Abstract

GLUCOSE-6-PHOSPHATE DEHYDROGENASE DEFICIENCY AND ITS CORRELATION WITH SERUM BILIRUBIN IN NEONATES.

Bashu Dev Pardhe*, Mukund Joshi, Rajesh Pandey, P D Sharma, Jasbir Singh, Prem Paudyal

ABSTRACT

G6PDdeficiencyis one of the most common inherited disorders of mankind, with more than 400 million people being affected worldwide. It is probably the most common inborn error of metabolism in human which in adults can cause chronic haemolytic anemia or drug induced or stress induced acute hemolysis, whereas in neonates it is one of the common cause of neonatal hyperbilirubinemia. Purpose: The aim of the study was to find out the extend of G6PD deficiency and to make a correlation between G6PD activity and serum bilirubin levels in neonates.
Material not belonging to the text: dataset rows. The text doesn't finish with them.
CTNNBL1, UTP14A, MCM3, CLK2, NUDT5, MRPS31, CCDC122, TPRKB, ADAM10, PDCD1, ORC3, IL12RB1, NKAPP1, CUL4A, PRPSAP1, DYNC2I1, EIF1B-AS1, FOXRED1, CLUH, PSMD10, FOXA3, MTFR2, SYAP1, PTCD2, SRP9,
STX10, RNPS1, RERG, FLNB, TGS1, RFT1, APEH, BACH2, YTHDC2, MTERF2, CNP, FRMD4B, BPHL, UBE4B, ZNF638, TMEM35B, TMC6, IFT52, VPS37B, CLCN5, IGHMBP2, DNAH3, MRPS11, DDIT3, MRPL21,
KPNA2, CEP83, ENGASE, ARF6, DDX50, NINJ2, TTLL5, UBFD1, GORAB, PPP1R8, FRA10AC1, HAR1B, PPP2R3C, NT5C3B, VPS39, ZNF592, PSMG3-AS1, SPRY4, TRAPPC10, ELOVL3, AASDHPPT, PRELID3A, TIPIN, SLC49A4, CDKN2C,
KIRREL2, NOL9, MDN1, ZNG1C, RARS1, DPF3, SHPRH, TFAM, GUF1, UQCRFS1, TARDBP, TSPAN33, IRAK3, PAN2, NAP1L5, MRPL30, ZNF593, MYCBP, FOSL1, MRPS23, FBXL2, NRF1, HOXC9, ZNF691, SAR1A,
CCDC180, UBE2C, ILF3, TENT2, GPS1, ZNF264, TRMT13, CXCL10, SKA1, SF3A3, INTS8, ATF2, NCBP1, SPATA7, HECA, USP25, MIR3180-4, ARL8A, MCAT, RFC4, DNAJC24, SAP18, ZNF32, PRICKLE1, NABP2,
ATG4C, CRAMP1, ASPH, OSBPL11, CNOT4, ZC3H13, DKKL1, RBM23, PSMG1, CENPK, GHRL, DCBLD2, ATP10D, IDH3B, SYCE2, ANKRD26, SDHAP3, ZFYVE16, RNASEH1-DT, SH3BP1, TOP3A, SDR42E1, AICDA, SNORD32A, CEBPG,
CCL3, ESPL1, TRAK2, WDR70, TRAF2, WASHC2A, HIGD2B, RINL, PIP4K2C, MOSPD1, HLTF, CD52, TPD52L1, TAF6L, SRRM3, TMEM64, TLCD3A, CALM1, PEX19, TENT4A, IPPK, SHCBP1, ZNF35, EEF1B2, CDADC1,
CTDSP2, LYSMD3, ZNF182, ZNF615, REPS1, ST7, TIA1, FAM110B, FAM149B1, PNKP, PIK3AP1, COA8, CRYL1, KAT7, PSMB6, ZNF519, AREL1, ACKR3, MRPL44, OAS3, MRPL22, ORC6, GAN, NXT1, BAIAP2L1,
ALKBH4, NPHP4, PABIR1, GTF2H2C, TACO1, SCPEP1, DNAJC10, PTPN1, GCC1, ASAP1, TNFRSF13B, HS2ST1, ZNF576, FPGS, TMEM169, UBP1, ITGB3BP, CALR3, POU2AF1, PLOD1, CCDC150, XPR1, DUSP22, GLIPR1L2, ZNF396,
IDH3A, MYEF2, ATP6V0E1, TOMM20L, USP11, KCTD5, TBC1D19, SGO1, VASP, RAB24, ACTN4, EHD4, GPRASP3, USP18, WDR53, RRP7BP, TBPL1, FAF1, TGFB1, DCDC1, CENPW, SF1, HARS1, ZC3HC1, STXBP3,
TOB2P1, DYM, SLC31A2, KRR1, RNF103, FAM114A1, ZNF799, SRFBP1, MTMR14, BBS4, TROAP, GPRC5B, ACLY, CGRRF1, LAMP1, CLIC2, VPS29, WDR7, BATF3, PDCL3, ALG14, DDX23, MFSD6, RGP1, UBE2I,
BEX4, E4F1, CNNM3, MAGED1, ADIPOR2, CFAP58, BNIP3, SKP2, SPTAN1, CCNB1, MOCS2, NAT10, PEPD, TMEM223, ENO1, ACSF3, PIGL, ARRB2, ZC4H2, ATP5F1D, RCE1, SH2D2A, COX8A, PTBP1, SFXN3,
RSPH1, IRF4, APTX, GRPEL1, THOC2, CCDC191, FBXW8, MIR3928, ZNF516, ZNF74, COX4I1, DSCC1, EPG5, RSPH4A, NUB1, PIP5K1A, MVD, SZT2, RAET1K, MOK, TBCEL, BTG1, ZNF302, PEX6, MIR3178,
SLC25A16, TOMM40L, LRRC27, RPL35A, MRPS14, ANKRD44, RHEBL1, PIGY, TMEM161A, FAM174A, FLVCR1-DT, BCKDHB, TRMT6, APOO, NPSR1-AS1, GMFB, MORC2-AS1, ARPC3, SLC25A5-AS1, HMG20B, TBCCD1, EFCAB6, DDX39A, MEAF6, TXLNB,
PHF20L1, GSTCD, ANXA4, TMEM53, ZNF25, DERL3, ARFIP1, PIEZO1, RPS16, EIF4E2, PKD2L2, ECI1, POLR2D, POLR3C, ACER3, SLAMF1, CDC42SE2, TMEM37, MCFD2, PMPCB, HMHB1, CDC73, GOSR1, KLHL17, MAPK14,
CWC27, MZT2B, TCEANC, ZNF566, PRDX6, ATP6AP1, DEF6, TOP2A, RPUSD3, TPP2, TRAPPC2, SNAPC1, RANGAP1, ATPAF1, RLF, BTRC, EIF2B3, WDR17, PSME4, SUPT3H, POLR3K, OSTM1, RPP25, SPATA20, RSL1D1,
ETAA1, PSMA3, WFDC3, ORAI2, CLN5, RAB33A, SENP5, GATA3, PATJ, SNRNP48, CCDC39, GLYCTK, CCT6A3P, PDIA6, ZNF254, NBEAL2, NSMCE3, OCIAD2, CEP57, RNF7, RBM45, ZNF266, PPP1R21, PSMG3, RUNDC3B,
SETD1B, SNX32, ZNF33B, UBL7, SETD6, RABL2A, PPCDC, FGF9, POLR2K, ORMDL3, RAMP2, HLF, FAM204A, ZNF850, MRPS9, LYSMD1, TPCN1, ITGAV, B3GNT9, MIR1915, DDX59, CCDC169, AHCYL1, AVPI1, ATP13A2,
RAB2B, CFAP263, ZNF280C, FCHO1, OAZ1, PRIM2, L3MBTL3, MANEAL, FTCDNL1, DTWD1, TMX4, HNRNPUL1, CDKL3, KCNK5, CCND3, AARS1, UBE2D1, MYO5A, WRAP73, MRPL9, PELI1, ATP6V1F, BRD8, TTC31, THAP9,
SLC37A3, EID2, DNASE2, POLE2, MNAT1, RIBC2, PEX11A, CENPV, SACM1L, ZNF554, IFIH1, MRPS16, RANBP3, RAB39B, VWA8, ARHGAP33, ATE1, MIR3917, TUBB4A, VMP1, NUP43, GPBP1, ZNF816-ZNF321P, TXNRD1, GEMIN4,
EVC2, PSAT1, ZNF621, UBB, TTLL7, COPS2, MSMO1, ATG4A, RAD51, MSH2, KHDRBS3, LIMK2, COQ5, THOP1, CDC26, CES3, MOCOS, TRPM7, PKIG, GSTA4, BOP1, SWI5, SCRN3, OAT, DISP3,
LARS1, TMEM168, TEX9, DEPDC4, LIPT1, IL4R, CPD, PMS2P3, SNRNP27, DHX37, RNF25, LIN54, FH, LRIG2, SNRPB2, ZNF354B, PSMD12, MEX3A, B4GALNT1, TRMT10C, ASB3, GTF2I, TMEM107, MAGOHB, THADA,
RPL21P28, STK3, BCLAF1, IKZF3, SLX4, ZNF717, TNFRSF17, OSBP, IFT54, IFIT2, ATP6V1B2, IL2RG, RECQL4, CIRSR, NSMCE1, MAPK1IP1L, ATR, PHF21A, LIG4, CEP120, AASDH, CDC20, CREBL2, TRMT10B, PAFAH2,
PCNA-AS1, TLR10, GTPBP10, DHODH, DNMT3A, TBX21, TSC22D4, SETDB1, SQLE, KIF2C, ELMOD2, COPG1, BRI3, DDX46, CCDC24, CDK11B, BAK1, CRLF3, SUMF2, SAT1, NCK1, AVEN, STOM, MARCHF8, CCDC127,
ZBTB35, TOGARAM1, EIF2B1, DSTYK, NR2C2AP, SLC19A1, PSME3, CNDP2, SNX16, LAMTOR3, GHDC, DNAJB1, OTUD6B, XRCC1, SUSD3, ACCS, ATRX, NIPSNAP3B, AVL9, MAML3, SNHG1, P2RY11, WFS1, NDUFAB1, CALHM1,
MIR658, ZBP1, CTU2, POGLUT2, TUBGCP4, NEMF, RAB11A, STMN1, PLD2, ADGRD1, CUL2, ZNF460, CAPZA2, CD19, RNMT, DNAJC8, NBPF3, NACC2, MOCS3, RPL19, PLCB3, RPL27, GSAP, SDAD1, TMEM38A,
AMDHD1, NEURL3, APBB3, RPS6KC1, RANBP6, GTPBP4, INTS6L, M6PR, ZC3H10, UBE2G1, GPX4, UCK1, ZNF738, ALDOA, SCML2, LIN7C, TMEM39B, MIR148A, CD22, CPSF2, HMOX1, NUDT1, COMMD6, KCTD11, TCTN1,
DPY19L3, DPP9, CLGN, IKBIP, CCDC71, ZNF674, RETREG3, PSMA6, RPS20, INVS, PPP2R5A, MED16, CALB2, SLC26A6, CXCR5, TXN, ACP2, ENPP4, USO1, INKA1, DXO, FKBP1A, ARMC2, TMTC2, MAP3K8,
EIF3J, IQCC, NSUN6, PFAS, RBSN, PRR13, ZBBX, AARS2, RPS6KA5, NCOA2, SERPINB9P1, GGACT, CEP41, ALG12, RAB3IP, ZNF79, PCDHGB7, CCM2, CCDC9, LYRM4, MAP2K7, LILRA4, TMEM106B, ZDHHC21, SPPL2B,
ETFA, H2AC12, LRRC8B, EP300, DNAJC30, FBXW7, MEI1, HPCAL4, OSR2, NAGA, DPF2, KSR1, OAZ2, RMND5A, GAK, ARFIP2, CCDC28A, GUSBP5, MIR3175, PPM1L, TSHZ2, S100A13, TCEAL8, SLIRP, SEC31A,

Patients and methods: A total of 100 neonates of age 1-7 days were selected for the study in which 57 were males and 43 were females. Quantitative estimation of Total serum bilirubin, Direct serum bilirubin and Indirect serum bilirubin were done by end point method. G6PD activity was measured by kinetic (increasing) method. Results: Extend of G6PD deficiency was found to be 3% in which male female ratio was 2:1. 40% of the neonates were found to have hyperbilirubinemia and another 40% were normal. Only the direct serum bilirubin was statistically significant (p=0.013) with G6PD activity. Total serum bilirubin was statistically higher in G6PD deficient cases (mean= 9.90 ±6.57 mg/dl) than normal G6PD (5.65±3.56 mg/dl). Total and indirect serum bilirubin were found to be statistically significantly different between G6PD deficient and normal cases with p=0.015, 0.023 respectively. Conclusion: The prevalence of G6PD deficiency was found to be 3%, thus early detection of this enzymopathy regardless of sex and close surveillance of the newborns is important.

Keywords: G6PD, hemolytic anemia, neonatal hyperbilirubinemia, serum bilirubin.